INPUT RECORDS Start Marker

BL5999 (FOXM1)
Homo sapiens, Harmonizome dataset NURSA Protein Complexes

Set type: protein complex
Association: protein-protein complex associations by identification of protein in complex recovered using IP-MS
Measurement: protein complex by immuno-precipitation followed by mass spectrometry

Genes (201):
EIF4G3, RBBP7, DHX15, HLTF, HSP90AA1, H4C16, RFC1, SPTBN1, MIDEAS, FGA, LIN54, SF3B2, RPS3, MYBL2, MATR3, PCMTD2, SNRNP200, DCD, SAFB, RARS1, RIF1, CLTC, TOP2A, GATAD2B, LAS1L,
TUBG1, LIN9, KARS1, RPS27A, PCNA, HSPA1A, ACAP2, DLAT, EIF4G1, ARID2, LMNA, CPSF6, SIMC1, CHD4, APLP2, MTCL1, H2BC10, HSPA1B, NCOA6, MAGED2, RBM25, TP53BP1, ALYREF, PHGDH, CUL2,
RBM15, U2AF1, RAB1A, VIM, SMARCA4, TPR, TRIM33, DIDO1, MARS1, PARP1, MDC1, ZBTB40, CSTA, H2BC13, RUVBL1, ELOB, NOS1AP, EIF4A3, TUBB4B, MKI67, PCMT1, TRAF6, ILF3, TUBB6, GAPDH,
NAT10, TOP2B, PTBP1, RPLP0, TRIM28, MTHFS, NEK1, HNRNPA1, PCBP1, EIF4A2, GTF2I, AIMP1, TUBB3, ASAP2, HRNR, SMARCC2, PLEKHF1, HSP90B1, USP7, SEPTIN5, DYNLL2, EEF1A1, HSPA5, HSPA6, DDX46,
LIMCH1, AMY1B, RUVBL2, RBBP4, MTA2, MT1E, RPL9, TUBA1C, HDAC1, SP1, SMARCA5, DDX21, TUBA1B, HNRNPF, HNRNPM, HDAC2, HNRNPH2, DDB1, TCOF1, PCBP2, SPTAN1, RERE, GTF3C2, ZBTB3, SEPTIN9,
HARS1, SSRP1, EFTUD2, LARS1, HNRNPC, SHROOM3, FBXO38, TRA2A, RFC4, RFC2, BLTP3B, ACTL6A, SRGAP2, CCAR2, HSPB1, PDHX, FIP1L1, HSPA1L, TRIM25, S100A7, RFC3, RPL8, DSP, TRIM26, NUMA1,
NPM1, PKP3, PRKDC, HSPA9, SYNE1, FOXM1, MYH10, TRIM21, PABPC1, HNRNPA3, AHNAK, ZNF609, INTS1, RPL37A, TRPS1, SRP14, HCFC1, DDX5, SEPTIN2, H2AC8, HSPA8, ELOC, EEF1D, TUBB2A, MYO18B,
XRCC6, PDHB, PUF60, IQCN, CFAP410, HSP90AB1, SNRPD2, C4A, TARDBP, ACTB, DDX17, TUBA3E, FLNA, SLIT1, U2AF2, SMC3, PPP2CA, HNRNPU, TUBB, SNRPA, CLTCL1, GATAD2A, HNRNPK, WDR5, HOMEZ,
TOP1
GOMF_MECHANOSENSITIVE_MONOATOMIC_CATION_CHANNEL_ACTIVITY
Homo sapiens, MSigDB 2026.2.Hs, GO molecular function

mechanosensitive monoatomic cation channel activity

Exact source: GO:0140135

Members (8):
TMEM150C, KCNK2, KCNK10, KCNK4, TMEM63B, PIEZO2, TRPV4, PIEZO1
TMIE (Homo sapiens): relations recorded in curated interaction databases

TMIE interacts with ANKRD28 (BioGRID) [PMID 32296183]; AQP6 (BioGRID) [PMID 32296183]; C2CD5 (BioGRID) [PMID 33961781]; CLRN1 (BioGRID) [PMID 32296183]; CREB3L1 (BioGRID) [PMID 32296183]; EBP (BioGRID) [PMID 32296183]; FAM210B (BioGRID) [PMID 32296183]; HMOX1 (BioGRID) [PMID 32296183]; JAGN1 (BioGRID) [PMID 32296183]; KRT34 (BioGRID) [PMID 32296183]; KRTAP10-8 (BioGRID) [PMID 32296183]; KRTAP12-3 (BioGRID) [PMID 32296183]; MDFI (BioGRID) [PMID 32296183]; NBPF19 (BioGRID) [PMID 32296183]; NOTCH2NLA (BioGRID) [PMID 32296183]; PLPP6 (BioGRID) [PMID 32296183]; PLPPR2 (BioGRID) [PMID 32296183]; RHBDD1 (BioGRID) [PMID 32296183]; SEC22A (BioGRID) [PMID 32296183]; SLC14A1 (BioGRID) [PMID 32296183]; SUMO1 (BioGRID) [PMID 32296183]; TLCD4 (BioGRID) [PMID 32296183]; TMEM101 (BioGRID) [PMID 32296183]; TMEM11 (BioGRID) [PMID 32296183]; TMEM14B (BioGRID) [PMID 32296183].
TMIE interacts with TMEM242 (BioGRID) [PMID 32296183]; TMEM51 (BioGRID) [PMID 32296183]; TMPPE (BioGRID) [PMID 32296183]; TRIM3 (BioGRID) [PMID 33961781]; VAPA (BioGRID) [PMID 32296183].
Transcription factor: ZNF568 (zinc finger protein 568)
Species: Homo sapiens
Database: ChEA3 tissue library, hematopoietic
Content: genes co-expressed with the factor in samples of this tissue

Co-expressed genes (300):
LIPH RP5-1193P9.4 CTD-2542C24.2 LRP2 KRTAP22-2 OR2T6 RP11-210L7.1 RP11-1081K18.1 GRAMD4P6 RP11-19N8.6 RP11-586K12.5 RP11-457I16.4 CTRB1 RP11-56L13.4 RP11-513D4.3 OR2G3 MAGEB4 MRLN RP11-51L5.1 SPTBN4 THRSP FABP2 MROH4P EXD1 RP11-537E18.1
ELMOD3 GLTP OAZ3 ARFRP1 SYT5 TGM6 CFAP251 MPP4 ETFBKMT ZNF713 IGLJCOR18 PLGLA DCBLD1 MTAP RBPMSLP SLFN12L LY6G6E CFAP221 RP11-429O2.1 TMEM45B CA5A BICRA FBLIM1 NEBL SYNPO2L
GRAMD4P4 FGGY IRAK1BP1 RP11-252A24.2 ZNF385C C8orf34 PDE4C ALPP AGMAT PLPP2 AMMECR1LP1 ZNF554 SRD5A2 GRIA3 PTPN3 RERG MALL CACNG2 PLA2G4C CHST9 CTD-3092A11.3 GTPBP10 GRAMD4P7 MTHFD2L AMN1
NDE1P2 IGFBP1 GGT6 MAB21L4 ANKS1B ERBB2 MOBP HOXB7 KCNMB1 RP11-768G7.1 SLC4A8 GRM6 COL9A1 RIMS2 RAD51D BMP15 ZNF714 ZBTB8B GINS3 UGGT2 PRKD3 TCTN1 HSD17B2 CYP3A43 NPFFR1
MSANTD1 AC004953.1 TRIM73 AP000687.1 TNFRSF9 INTU TLCD2 DAZAP2P1 ADAMTS16 ZNF382 TAAR4P DRAXIN NME7 HAMP LGALS4 AGBL4 PAK3 CCDC170 RP1L1 TSLIG3C ZNF480 RP11-768G3.1 SSTR2 CFAP74 C3orf70
OPRD1 CDH19 SACK1G RP11-200A13.1 FITM2 TMEM192 IGHVII-30-43 KIF6 RP11-286N22.8 TTC7B KCNH6 SLC47A1 ZNF793 RPLP0P2 P2RX5-TAX1BP3 CHST6 ZNF571 ZNF843 TNFRSF19 SLC28A2 ARPIN CDKL5 AACS ZCCHC9 ATP6V0D2
TSR1 KIAA2012 KCTD19 SLC67A1 NR1I3 ADAM29 TIPE3 ZNF774 LRRC10 LMO1 TRIM2 DSG3 DENND2A RFTN2 HELB CHN1 RP11-454F8.2 CNTNAP3 MOGAT3 GTF2IRD1 RP11-617J18.1 TCF23 ZNF429 RP11-347C12.3 DACT3
SLC1A2 USHBP1 ADAMTS4 RP11-484L7.1 DMC1 FGF13 HERC2P8 RBM22P2 PGBD5 MRPS17P1 SLC29A4 SULT2A1 TERB1 FBXO43 HCAR1 DLEC1 CNKSR3 HERC2P5 MYO15A RP11-111M22.2 ADGRF1 CASP16P CATIP MYH7B ALDH1L1
KCNK3 RNF207 GRAMD4P8 DNAL1 MYH11 RP11-58E21.1 CA6 ASGR1 EML1 KIR3DX1 PIGR FUT8 FAM221A PKD1L2 TRPV3 SRSF12 TMEM212 SCD5 GP2 MIPOL1 GPR157 TRHDE ZNF716 GALR1 ZRSR2
GLB1L3 ACBD7 BMPR1A CYP4F8 MTFMT RP11-386I23.1 C2orf92 SCRG1 TTI2 MGAT4C CPT1C MPLKIP MPST SLC13A4 TRIM60 FBXO48 GREB1 SLITRK2 SAMD5 HNRNPA1P40 B3GNT6 SPIRE2 SLC44A5 AMD1P4 APCDD1
LASP1NB TACC2 TSPAN10 MAPK8IP2 DAPK2 MOCS3 MDS2 MAP3K9 ZNF233 KIAA1210 CTRB2 PTGR2 CTRC GYG2P1 PCDHB1 AKR1B10 OLA1P3 PROSER3 COQ7 SLC51A KCNJ5 ARL13A GPR83 PDE6A LY6K
ADAMTSL3 MS4A10 LILRA5 IQANK1 CHST5 DCP1A CATSPERG C4BPB PLA2G4D CPN2 FBXO27 SLC1A6 C4orf36 SCN3B IFT22 CACNG8 BNIP3P28 MARVELD3 GSDMA EFCAB12 NMNAT1 CYP4F11 TMEM52B TEX9 HAP1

INPUT RECORDS End Marker

INSTRUCTIONS FOR THE TASK:
An exact, complete copy of the lines above from the one with "Homo sapiens, MSigDB" through the one with "TMIE (Homo sapiens): relations" is the whole answer.

EXERCISE RESPONSE:
Homo sapiens, MSigDB 2026.2.Hs, GO molecular function

mechanosensitive monoatomic cation channel activity

Exact source: GO:0140135

Members (8):
TMEM150C, KCNK2, KCNK10, KCNK4, TMEM63B, PIEZO2, TRPV4, PIEZO1
TMIE (Homo sapiens): relations recorded in curated interaction databases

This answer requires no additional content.